Intent - Reading at Hindhayes

Recent research used to inform practice:

Bold Beginnings 2017 : Key findings in the most successful schools. EEF Improving Literacy at Key Stage 1. Closing the attainment gap – Daniel Sobel 2018.  Learning without Labels – Marc Rowland 2017 , Closing the Vocabulary Gap – Alex Quiggley 2018.  The curriculum – Mary Myatt 2018, Closing the reading Gap – Alex Quigley 2020

Developing a life-long love of reading:

Phonics is at the heart of word reading at Hindhayes School. In 2016 the school chose to develop phonics teaching by committing to the teaching programme Sounds-Write. Every teacher and teaching assistant was provided with four days of high quality professional development delivered by a Sounds-Write trainer. The school is rigorous in its approach to teaching phonics and understands the significance of developing decoding skills quickly in the journey to becoming a competent and keen reader. Under the trees with a veranda, bean bags and reading nooks sits our school library which the children borrow books from on a weekly basis. Children are encouraged to choose books that interest them from non-fiction to traditional tales, well loved classics and poems and rhymes. Local links with the library are strong with the English lead volunteering through the summer to promote the reading challenge. Tea, toast and reading daily before school, provides children with the opportunity to share a new or well-loved classic story with an adult or to read from their decodable reader .Story time online promoted through the schools Facebook page encourages children to listen to stories retold by the English lead and her family. Vulnerable children are part of the book shelf project through the year to enable them to stock their own book shelf with 18 books by the time they leave school. Story time is well established across the school with children in reception listening to up to and beyond three stories most days and older children enjoying longer reads through chapter books as well as returning to well-loved classics. Books are chosen for enjoyment and to help develop vocabulary and comprehension skills in children. Bedtime stories, dressing up days, poem of the week and Wow box days all encourage children to remember that books are to be enjoyed and to develop a life-long love of reading. Interventions provide extra and targeted practice for those children who make the slowest progress (the lowest 20%). These children are carefully tracked by the intervention team through all year groups to diminish differences.

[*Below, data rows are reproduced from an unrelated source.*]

Fatty acid oxidation in Enterococcus faecalis CH188
Subsystem of AGORA2 Enterococcus faecalis CH188, a genome-scale metabolic model of Enterococcus faecalis CH188, version 2.01. It holds 11 reactions and 11 genes.

1. acetyl-CoA C-acyltransferase (butanoyl-CoA) (r), EC 2.3.1.16
   Acetyl-CoA + Butanoyl-CoA <-> 3-Oxohexanoyl-CoA + CoA  (cytosol)
   Genes: WP_002380235.1
   MetaNetX MNXR343

2. acetyl-CoA C-acyltransferase (hexanoyl-CoA) (r), EC 2.3.1.16
   Acetyl-CoA + Hexanoyl-CoA (n-C6:0CoA) <-> 3-Oxooctanoyl-CoA + CoA  (cytosol)
   Genes: WP_002380235.1
   MetaNetX MNXR344

3. acetyl-CoA C-acyltransferase (octanoyl-CoA) (r), EC 2.3.1.16
   Acetyl-CoA + Octanoyl-CoA (n-C8:0CoA) <-> 3-Oxodecanoyl-CoA + CoA  (cytosol)
   Genes: WP_002380235.1
   MetaNetX MNXR345

4. acetyl-CoA C-acyltransferase (decanoyl-CoA) (r), EC 2.3.1.16
   Acetyl-CoA + Decanoyl-CoA (n-C10:0CoA) <-> 3-Oxododecanoyl-CoA + CoA  (cytosol)
   Genes: WP_002380235.1
   MetaNetX MNXR346

5. acetyl-CoA C-acyltransferase (dodecanoyl-CoA) (r), EC 2.3.1.16
   Acetyl-CoA + Dodecanoyl-CoA (n-C12:0CoA) <-> 3-Oxotetradecanoyl-CoA + CoA  (cytosol)
   Genes: WP_002380235.1
   MetaNetX MNXR347

6. acetyl-CoA C-acyltransferase (tetradecanoyl-CoA) (r), EC 2.3.1.16
   Acetyl-CoA + Tetradecanoyl-CoA (n-C14:0CoA) <-> 3-oxopalmitoyl-CoA(4-) + CoA  (cytosol)
   Genes: WP_002380235.1
   MetaNetX MNXR348

7. O-Acylcarnitine acylhydrolase
   H2O + O-Acylcarnitine <-> R total + L-Carnitine + H+  (cytosol)
   Genes: WP_002355326.1 or EFNG_RS13205

8. Acetyl Coenzyme A Carboxylase, EC 6.4.1.2
   Acetyl-CoA + ATP + Bicarbonate -> ADP + H+ + Malonyl-CoA + phosphate  (cytosol)
   Genes: EFNG_RS04485
   Rhea 11311; KEGG R00742; MetaNetX MNXR95219

9. Malonyl Coenzyme A-Acp Transacylase, EC 2.3.1.85
   acyl carrier protein + Malonyl-CoA <-> CoA + Malonyl-[acyl-carrier protein]  (cytosol)
   Genes: WP_002380852.1 or EFNG_RS17775
   MetaNetX MNXR35619

10. Acetyl Coenzyme A Acp Transacylase, EC 2.3.1.38
   acyl carrier protein + Acetyl-CoA <-> Acetyl-ACP + CoA  (cytosol)
   Genes: (EFNG_RS06145 or EFNG_RS17765) and EFNG_RS17790
   MetaNetX MNXR35617

11. Palmitoyl-CoA:retinol O-acyltransferase
   O2 + Palmitoyl-CoA (n-C16:0CoA) + All-trans-Retinol -> Retinyl Palmitate + CoA + H2O  (cytosol)
   Genes: WP_002355836.1 or EFNG_RS08940
Reactions with no subsystem in an organism or community that the file does not name (part 5 of 8)
Subsystem of iBsu1103 (RogerRln/LP-Finding-limiting-Rxns), a genome-scale metabolic model of an organism or community that the file does not name. It holds 1439 reactions and 1106 genes.

- 13-methyl-3-hydroxy-tetra-decanoyl-ACP <-> H2O + 13-methyl-trans-tetra-dec-2-enoyl-ACP in the cytosol. 13-methyl-3-hydroxy-tetra-decanoyl-ACP hydro-lyase (EC 4.2.1.0), encoded by peg.3644.
- NADH + H+ + 13-methyl-trans-tetra-dec-2-enoyl-ACP -> NAD + 13-methyl-tetra-decanoyl-ACP in the cytosol. 13-methyl-trans-tetra-dec-2-enoyl-ACP:NAD+ oxidoreductase (A-specific) (EC 1.3.1.0), encoded by (peg.1173) or (peg.2682).
- H+ + Malonyl-acyl-carrierprotein- + 13-methyl-tetra-decanoyl-ACP -> CO2 + ACP + 15-methyl-3-oxo-hexa-decanoyl-ACP in the cytosol. 13-methyl-tetra-decanoyl-ACP:malonyl-[acyl-carrier-protein] C-acyltransferase (decarboxylating) (EC 2.3.1.0), encoded by (peg.1134 and peg.1135) or (peg.1017 and peg.1135).
- NADPH + H+ + 15-methyl-3-oxo-hexa-decanoyl-ACP <-> NADP + 15-methyl-3-hydroxy-hexa-decanoyl-ACP in the cytosol. 15-methyl-3-oxo-hexa-decanoyl-ACP:NADP+ oxidoreductase (EC 1.1.1.0), encoded by peg.1593.
- 15-methyl-3-hydroxy-hexa-decanoyl-ACP <-> H2O + 15-methyl-trans-hexa-dec-2-enoyl-ACP in the cytosol. 15-methyl-3-hydroxy-hexa-decanoyl-ACP hydro-lyase (EC 4.2.1.0), encoded by peg.3644.
- NADH + H+ + 15-methyl-trans-hexa-dec-2-enoyl-ACP -> NAD + 15-methyl-hexa-decanoyl-ACP in the cytosol. 15-methyl-trans-hexa-dec-2-enoyl-ACP:NAD+ oxidoreductase (A-specific) (EC 1.3.1.0), encoded by (peg.1173) or (peg.2682).
- NADPH + H+ + 15-methyl-trans-hexa-dec-2-enoyl-ACP -> NADP + 15-methyl-hexa-decanoyl-ACP in the cytosol. 15-methyl-trans-hexa-dec-2-enoyl-ACP:NADP+ oxidoreductase (A-specific) (EC 1.3.1.0), encoded by peg.864.
- NADPH + H+ + 13-methyl-trans-tetra-dec-2-enoyl-ACP -> NADP + 13-methyl-tetra-decanoyl-ACP in the cytosol. 13-methyl-trans-tetra-dec-2-enoyl-ACP:NADP+ oxidoreductase (A-specific) (EC 1.3.1.0), encoded by peg.864.
- NADPH + H+ + 11-methyl-trans-dodec-2-enoyl-ACP -> NADP + 11-methyl-dodecanoyl-ACP in the cytosol. 11-methyl-trans-dodec-2-enoyl-ACP:NADP+ oxidoreductase (A-specific) (EC 1.3.1.0), encoded by peg.864.
- H+ + Malonyl-acyl-carrierprotein- + 5-methyl-hexanoyl-ACP -> CO2 + ACP + 7-methyl-3-oxo-octanoyl-ACP in the cytosol. 5-methyl-hexanoyl-ACP:malonyl-[acyl-carrier-protein] C-acyltransferase (decarboxylating) (EC 2.3.1.0), encoded by (peg.1134 and peg.1135) or (peg.1017 and peg.1135).
- NADPH + H+ + 7-methyl-3-oxo-octanoyl-ACP <-> NADP + 7-methyl-3-hydroxy-octanoyl-ACP in the cytosol. 7-methyl-3-oxo-octanoyl-ACP:NADP+ oxidoreductase (EC 1.1.1.0), encoded by peg.1593.
- 7-methyl-3-hydroxy-octanoyl-ACP <-> H2O + 7-methyl-trans-oct-2-enoyl-ACP in the cytosol. 7-methyl-3-hydroxy-octanoyl-ACP hydro-lyase (EC 4.2.1.0), encoded by peg.3644.
- NADPH + H+ + 7-methyl-trans-oct-2-enoyl-ACP -> NADP + 7-methyl-octanoyl-ACP in the cytosol. 7-methyl-trans-oct-2-enoyl-ACP:NADP+ oxidoreductase (A-specific) (EC 1.3.1.0), encoded by peg.864.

Developing Cultural Capital

Baseline  information collected shows that many of the children have poor vocabulary skills, have not heard many nursery rhymes, have poor letter sounds knowledge alongside a lack of oral segmenting and blending skills requires the school to act quickly to provide the children with a reading and language rich environment both inside and out. Visiting story tellers and poets, visits to the local library and story links to library events, access to high quality books in the school library, book themed weeks and dressing up, bedtime stories and stories in the forest, provision of first hand experiences to support vocabulary development and early intervention all support our learners to diminish any differences identified in entry . An outdoor play worker daily in the rich outdoor area helps to provide a running commentary of activities, sets up opportunities for play that are rich in language and ensures that links are made to stories and a welcoming reading area is available.